There are many options when choosing a beneficiary – the proceeds don’t always go to the spouse or children. Your beneficiary can be one person or two or more individuals.

You can also name the designated trustee of your estate, a business partner, or a charity organization. Alternatively, the funds can go directly into your estate.

The reason you purchased life insurance will influence your choice of beneficiary.

2. Insurable Interest

There must be insurable interest between you and the person or entity you name as your beneficiary. Although you can technically name anyone as your beneficiary, there needs to be legitimate financial interest and purpose between all parties.

For instance, spouses usually name their children and other dependents as beneficiaries because these are the people who typically rely on the insured for financial support.

3. Money Management

Consider if the beneficiary you name can manage money effectively. If not, you can establish a trust and appoint a trustee to distribute or invest the funds on the beneficiary’s behalf.

4. Contingency

Always name a secondary beneficiary on your policy as a backup in case the primary beneficiary refuses the proceeds, can’t be found, or is deceased at the time of your passing.

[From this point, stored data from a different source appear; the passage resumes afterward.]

One subsystem of output_pathwaytools_UTI89 (PaulineGHG/aucomana), a genome-scale metabolic model of an organism or community that the file does not name: 3 reactions and 6 genes.

reaction | equation | compartment | EC | gene rule | PMID
acetyl-CoA acetyltransferase | 2-methylacetoacetyl-CoA + CoA ⇌ propanoyl-CoA + acetyl-CoA | cytosol | - | (UTI89_C2506) or (UTI89_C4430) or (UTI89_C2626) | -
putative propionate CoA-transferase | acetyl-CoA + propanoate ⇌ acetate + propanoyl-CoA | cytosol | - | (UTI89_C1886) or (UTI89_C4623) | -
tiglyl-CoA hydratase | (2S,3S)-3-hydroxy-2-methylbutanoyl-CoA ⇌ H2O + (E)-2-methylcrotonoyl-CoA | cytosol | - | UTI89_C4622 | -

Subsystem: propanoate fermentation to 2-methylbutanoate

Having a secondary beneficiary (also known as a contingent beneficiary) will ensure that the funds are passed on without probate.

However, make sure you select the secondary beneficiary according to the same selection process you employed for the primary beneficiary – not just as an afterthought.

5. Age of the Beneficiary

Pension plans, retirement accounts, and insurance plans will not usually pay benefits to someone under the age of 18, and state regulations also may limit the amount of the proceeds a minor can receive.

In the case of the latter, the court may have to appoint a guardian – which can be an extremely lengthy process. Setting up a trust fund for a minor and appointing a trustee to handle the account until he or she reaches a certain age may be a better option. 

6. State or Policy Rules

Some insurance companies or states may restrict who you may name as your beneficiary. In states with common property laws, your spouse may need to sign a waiver if you name another beneficiary.

Consult state guidelines and discuss these matters with an attorney if you have any questions about state laws and life insurance beneficiaries.

It’s also important to note that your will does not override your life insurance policy – so always make sure that they corroborate each other. Both life insurance beneficiaries and wills can be contested in a court of law.

7. Estate as a Beneficiary

If you fail to name a beneficiary, your life insurance proceeds will automatically go to your estate. The probate court will decide how to distribute the funds, which can be a long process that could whittle away at the proceeds.

To make sure that your life insurance proceeds are paid over to the people who need it quickly, designate a beneficiary as soon as possible.